I am back home, in a more comfortable climate than the deserts and burned-out chaparral of California, more pleasant than the humidity of Brazil. I am on skis, headed above the tree line in the Chugach Range above Anchorage. In my pack, I carry a fire-starting drill and bow, a block of magnesium and a striking plate, a disposable lighter, and fifteen storm-proof matches. For tinder, I have dried birch bark and fire lighter blocks. For fuel, I have dried and split sticks of birch. The plan is simple: start a fire as ancient man might have started a fire. The matches and the disposable lighter and the fire lighter blocks are backups, in case I prove less adept than
Homo erectus
and dumber than
Homo neanderthalensis.

I turn left and head up a treeless valley through deep snow, fresh and brilliantly white, an almost perfect reflector of sunlight and heat. The valley takes me gently higher until I am slowed by swollen hills of glacial moraine too steep to conveniently climb on skis. Near the top of one of these hills, wind has exposed bare rock, a rounded and windswept boulder. Next to the rock, I drop my pack and step out of my skis. Without skis, I sink thigh deep in snow.

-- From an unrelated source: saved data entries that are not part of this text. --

MNXR147725: ASPARTATE AMINOTRANSFERASE 4 or ASPARTATE AMINOTRANSFERASE 1 or ASPARTATE AMINOTRANSFERASE 5 or ASPARTATE AMINOTRANSFERASE 3 or ASPARTATE AMINOTRANSFERASE 2

Reaction: 3-sulfino-L-alanine + 2-oxoglutarate = 3-sulfinopyruvate + glutamate
Mass and charge balanced.
Compounds:
- 3-sulfino-L-alanine (MNXM1364516; chebi:61085), C3H6NO4S, charge -1, SMILES [NH3+][C@@H](CS(=O)[O-])C(=O)[O-]
- 2-oxoglutarate (MNXM1368744; chebi:16810), C5H4O5, charge -2, SMILES O=C([O-])CCC(=O)C(=O)[O-]
- 3-sulfinopyruvate (MNXM2484; chebi:140699), C3H2O5S, charge -2, SMILES O=C([O-])C(=O)CS(=O)[O-]
- glutamate (MNXM741172; chebi:14321), C5H8NO4, charge -1, SMILES [NH3+]C(CCC(=O)[O-])C(=O)[O-]
EC numbers: 2.6.1.1 (aspartate transaminase)

The same reaction in each source database:
- SABIO-RK 2523: 2-Oxoglutarate + 3-Sulfino-L-alanine = Glutamate + 3-Sulfinylpyruvate
- ModelSEED rxn31663 (ASPARTATE AMINOTRANSFERASE 4 or ASPARTATE AMINOTRANSFERASE 1 or ASPARTATE AMINOTRANSFERASE 5 or ASPARTATE AMINOTRANSFERASE 3 or ASPARTATE AMINOTRANSFERASE 2; R02619_c): 2-Oxoglutarate + 3-Sulfinoalanine = 3-Sulfinopyruvate + DL-Glutamate
        1A70.0Y Other specified gonococcal infection of lower genitourinary tract without periurethral or accessory gland abscess
        1A70.0Z Gonococcal infection of lower genitourinary tract without periurethral or accessory gland abscess, unspecified
      1A70.1 Gonococcal infection of lower genitourinary tract with periurethral or accessory gland abscess
      1A70.Y Gonococcal infection of other specified genitourinary organ
      1A70.Z Gonococcal genitourinary infection, unspecified
    1A71 Gonococcal pelviperitonitis
    1A72 Gonococcal infection of other sites
      1A72.0 Gonococcal infection of musculoskeletal system
      1A72.1 Gonococcal infection of rectum
      1A72.2 Gonococcal infection of anus
      1A72.3 Gonococcal pharyngitis
      1A72.4 Gonococcal infection of eye
      1A72.Y Gonococcal infection of other specified sites
    1A73 Disseminated gonococcal infection
    1A7Z Gonococcal infection, unspecified
  Sexually transmissible infections due to chlamydia
    1A80 Chlamydial lymphogranuloma
    1A81 Non-ulcerative sexually transmitted chlamydial infection
      1A81.0 Chlamydial infection of lower genitourinary tract
      1A81.1 Chlamydial infection of internal reproductive organs
      1A81.Y Non-ulcerative sexually transmitted chlamydial infection of other specified site
      1A81.Z Non-ulcerative sexually transmitted chlamydial infection of unspecified site
    1A8Y Other specified sexually transmissible infections due to chlamydia
    1A8Z Sexually transmissible infections due to chlamydia, unspecified
  1A90 Chancroid
  1A91 Granuloma inguinale
  1A92 Trichomoniasis
  1A93 Sexually transmissible infestations
  1A94 Anogenital herpes simplex infection
    1A94.0 Herpes simplex infection of genitalia or urogenital tract
    1A94.1 Herpes simplex infection of perianal skin or rectum
    1A94.Z Anogenital herpes simplex infection without further specification
  1A95 Anogenital warts
    1A95.0 Anal warts
    1A95.1 Genital warts
    1A95.2 Extragenital condylomata acuminata
    1A95.Z Anogenital warts, unspecified
  1A9Y Other specified predominantly sexually transmitted infections
  1A9Z Predominantly sexually transmitted infections, unspecified
Mycobacterial diseases
  Tuberculosis
    1B10 Tuberculosis of the respiratory system
      1B10.0 Respiratory tuberculosis, confirmed
      1B10.1 Respiratory tuberculosis, not confirmed
      1B10.Z Respiratory tuberculosis, without mention of bacteriological or histological confirmation
    1B11 Tuberculosis of the nervous system
      1B11.0 Tuberculous meningitis
      1B11.1 Tuberculous meningoencephalitis
      1B11.2 Meningeal tuberculoma
      1B11.3 Tuberculous granuloma of brain
      1B11.Y Other tuberculosis of nervous system
      1B11.Z Tuberculosis of the nervous system, unspecified
MNXR96060: Asparagine synthetase

Reaction: L-asparagine + diphosphate + H(+) + AMP = L-aspartate + ATP + NH4(+)
Mass and charge balanced.
Compounds:
- L-asparagine (MNXM1107821; chebi:58048), C4H8N2O3, charge 0, SMILES NC(=O)C[C@H]([NH3+])C(=O)[O-]
- diphosphate (MNXM11; chebi:33019), HO7P2, charge -3, SMILES [H]OP(=O)([O-])OP(=O)([O-])[O-]
- H(+) (MNXM1; mnx:PROTON), H, charge 1, SMILES [H+]
- AMP (MNXM728294; chebi:456215), C10H12N5O7P, charge -2, SMILES NC1=NC=NC2=C1N=CN2[C@@H]1O[C@H](COP(=O)([O-])[O-])[C@@H](O)[C@H]1O
- L-aspartate (MNXM1364497; chebi:29991), C4H6NO4, charge -1, SMILES [NH3+][C@@H](CC(=O)[O-])C(=O)[O-]
- ATP (MNXM3; chebi:30616), C10H12N5O13P3, charge -4, SMILES NC1=NC=NC2=C1N=CN2[C@@H]1O[C@H](COP(=O)([O-])OP(=O)([O-])OP(=O)([O-])[O-])[C@@H](O)[C@H]1O
- NH4(+) (MNXM729302; chebi:28938), H4N, charge 1, SMILES [H][N+]([H])([H])[H]
EC numbers: 6.3.1.1 (aspartate--ammonia ligase); 6.3.5.4 (asparagine synthase (glutamine-hydrolyzing))

The same reaction in each source database:
- BiGG ASNS2 (Asparagine synthetase): AMP C10H12N5O7P + L-Asparagine + H+ + Diphosphate = L-Aspartate + ATP C10H12N5O13P3 + Ammonium
- KEGG R00483 (L-aspartate:ammonia ligase (AMP-forming)): ATP + L-Aspartate + Ammonia <=> AMP + Diphosphate + L-Asparagine
- MetaCyc ASNSYNA-RXN: ATP + L-aspartate + ammonium => diphosphate + AMP + L-asparagine + H+
- MetaCyc RXN-22734: ATP + L-aspartate + ammonia => diphosphate + AMP + L-asparagine
- Rhea 11372: L-aspartate + NH4(+) + ATP = L-asparagine + AMP + diphosphate + H(+)
- ModelSEED rxn00340 (L-aspartate:ammonia ligase (AMP-forming); L-Aspartate:ammonia ligase (AMP-forming); L-asparagine synthetase; R00483; asparagine synthetase; asparaginesynthetase; aspartate-ammonia ligase): ATP + NH3 + L-Aspartate = PPi + AMP + 2 H+ + L-Asparagine
- ModelSEED rxn29993 (asparagine synthetase; ASNS2; L-Aspartate:ammonia ligase (AMP-forming); L-asparagine synthetase; L-aspartate:ammonia ligase (AMP-forming); asparaginesynthetase; aspartate-ammonia ligase): ATP + NH3 + L-Aspartate = PPi + AMP + 2 H+ + L-Asparagine
- VMH ASNS2: Ammonium + ATP + L-aspartate => h + Diphosphate + AMP + L-asparagine
# Contactin associated protein family
Organism: Homo sapiens
Source: HGNC, mainclass

Members (6):
1. CNTNAP1, CNTNAP2, CNTNAP3, CNTNAP3B, CNTNAP4, CNTNAP5
Pathway figure: Inflammatory Response in COVID-19 Patients Resulting from the Interaction of the Inflammasome and SARS-CoV-2
Paper: Inflammatory Response in COVID-19 Patients Resulting from the Interaction of the Inflammasome and SARS-CoV-2. So Yeong Cheon, et al. Int J Mol Sci. 2021 Aug;22(15):7914. PMC8348456, F1
Possible Homo sapiens genes, matched automatically to the figure's text: ACE2, TMPRSS2, NLRP3, IL1B, GSDMD

Caption: Possible routes of SARS-CoV-2 to activate the inflammasome complex. SARS-CoV-2 enters the cell via the angiotensin-converting enzyme II (ACE2) and transmembrane serine protease 2 (TMPRSS2). SARS-CoV-2 itself may activate the nuclear factor kappa-light-chain enhancer of activated B cells (NF-κB) signalling pathway, and NF-κB subunits are involved in the expressions of NLRP3, IL-1B, and IL-18. SARS-CoV-2 viroporin might activate the NLRP3 inflammasome complex. The NLRP3 inflammasome assembles with the adaptor protein ASC and pro-caspase-1. Inflammasome activation is responsible for the cleavage of caspase-1 and the promotion of IL-1β and IL-18 secretion. Cleaved caspase-1 results in the cleavage of gasdermin D (GSDMD). Cleaved GSDMD creates transmembrane pores, and IL-1β and IL-18 are secreted into the extracellular environment, ultimately leading to pyroptosis.
Allylamine
Rattus norvegicus, Comparative Toxicogenomics Database, MeSH D000499

Allylamine results in increased expression of mRNA:
- Actb, Agrn, Anxa5, Ccnd3, Col1a1, mt-Co1, Cyb5a, Ddah1, Dnase1, Emb, Gsta2, Hbb-b1, Inpp1, Itga1, Line, Polb, Rheb, Rps29, Sod2, Spp1, St6gal1, Syngr2, Tpm1 (PMID 15910882)
- Bcat1, Fhl1, Lmcd1, Rnd1, Serpine1, Tgfb2, Timp1 (PMID 23558518)
- Itga7 (PMID 14988073)
- Mir21 (PMID 29355689)

Allylamine affects the expression of mRNA:
- Agxt, Aldh6a1, Aoc1, Avp, Bco1, Cstb, Ctbp1, Got2, Hoxa2, Metap2, Ndrg4, Ralgds, Rgs19, Rps15, Slc14a2, Sod1 (PMID 15910882)

Allylamine results in increased expression of protein:
- Itga1, Spp1, Tpm1 (PMID 15910882)
- Cdkn1a, Cdkn1b (PMID 15048878)
- Fabp3, Tnni3 (PMID 22878004)
- Itga7 (PMID 14988073)
- Stat3 (PMID 29355689)

Allylamine results in increased activity of protein:
- Mapk1, Mapk3 (PMID 15048878)

Allylamine results in decreased expression of mRNA:
- Itga4 (PMID 15698866)

Allylamine results in decreased expression of protein:
- Itga4 (PMID 15698866)

Allylamine results in increased expression of:
- Mir208a (PMID 26454886)

Interactions in context:
- AOC3 protein affects the metabolism of Allylamine (PMID 11543647)
- AOC3 protein affects the metabolism of and results in increased oxidation of Allylamine (PMID 10406932)
- AOC3 protein results in decreased susceptibility to Allylamine (PMID 10406932)
- pyrrolidine dithiocarbamic acid inhibits the reaction [Allylamine results in increased expression of CDKN1A protein] (PMID 15048878)
- pyrrolidine dithiocarbamic acid inhibits the reaction [Allylamine results in increased expression of CDKN1B protein] (PMID 15048878)
- GSTA4 protein results in decreased susceptibility to Allylamine (PMID 10406932)
- Acetylcysteine inhibits the reaction [Allylamine results in increased expression of LINE mRNA] (PMID 15910882)
- Hydrogen Peroxide inhibits the reaction [Allylamine results in increased expression of LINE mRNA] (PMID 15910882)
- Acetylcysteine inhibits the reaction [Allylamine results in increased expression of SPP1 mRNA] (PMID 15910882)
- Hydrogen Peroxide inhibits the reaction [Allylamine results in increased expression of SPP1 mRNA] (PMID 15910882)
- Acetylcysteine inhibits the reaction [Allylamine results in increased expression of TPM1 mRNA] (PMID 15910882)
- Hydrogen Peroxide inhibits the reaction [Allylamine results in increased expression of TPM1 mRNA] (PMID 15910882)
Curated lipid reactions of one Homo sapiens enzyme (SwissLipids):

1. O2 + (24S)-24-hydroxycholesterol + reduced-[NADPH--hemoprotein reductase] => H2O + (24S)-7alpha-dihydroxycholesterol + H+ + oxidized-[NADPH--hemoprotein reductase] (RHEA:46125)

This is CYP39A1 (24-hydroxycholesterol 7-alpha-hydroxylase, Q9NYL5), Homo sapiens.
hypaconitine
Canis lupus familiaris, Comparative Toxicogenomics Database, MeSH C058309

Interactions in context:
- ABCB1 protein results in increased transport of hypaconitine (PMID 23200901)
- [3-(6-isobutyl-9-methoxy-1,4-dioxo-1,2,3,4,6,7,12,12a-octahydropyrazino(1',2'-1,6)pyrido(3,4-b)indol-3-yl)propionic acid tert-butyl ester results in decreased activity of ABCG2 protein] which results in decreased transport of hypaconitine (PMID 23200901)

From my pack, I take my fire-starting drill and bow. The bow is a branch of birch, still green, strung with a thick shoelace. The drill is a very dry and straight poplar branch, a foot long, sharpened at both ends. I have a base of dried pine, notched to hold the drill tip and to catch a hot ember. In the deep snow, I struggle to pin the base to the rock, ultimately leaning down on it with one knee, my body awkwardly stretched. I insert the tip of my wooden drill into the dried pine base, pushing the drill’s tip into the base’s notch. I wrap the bow’s shoelace around the poplar drill so that a sawing motion on the bow will spin the drill. With my left hand, I cup another piece of pine, pressing it down against the top of the drill, and with my right hand I saw, moving the drill back and forth. I move slowly at first, and then faster, seeking heat from friction.

“Savages,” wrote John Tyndall in
Heat: A Mode of Motion
, “have the art of producing fire by the skilful friction of well-chosen pieces of wood.” And he wrote of Aristotle: “Aristotle refers to the heating of arrows by the friction of the air.” And Tyndall wrote of Benjamin Thompson, also known as Count Rumford, who had noticed the heat generated by the drilling of cannon bores. In 1798 Rumford immersed an iron cylinder in water. He used a horse to turn the cylinder against a rod, generating friction, which generated heat. Tyndall quoted Rumford: “It would be difficult to describe the surprise and astonishment expressed by the contenances [
sic
] of the by-standars on seeing so large a quantity of water heated, and actually made to boil, without any fire.”

Rumford—a friend of Lavoisier, and the man who married Lavoisier’s widow—worked at a time when heat was still believed to be a mystical fluid, the fluid that Lavoisier called caloric. In the beginning, Rumford believed that the heating of one item by another came from the flow of this fluid. But Rumford’s experiments showed the cannon producing more heat than it could have held, producing more heat as more motion was applied. “I think,” Rumford wrote, “I shall live to drive caloric off the stage as the late Lavoisier drove away the previous theory. What a singular destiny for Madame Lavoisier!” Rumford laid the groundwork that would allow Tyndall to see heat as a mode of motion.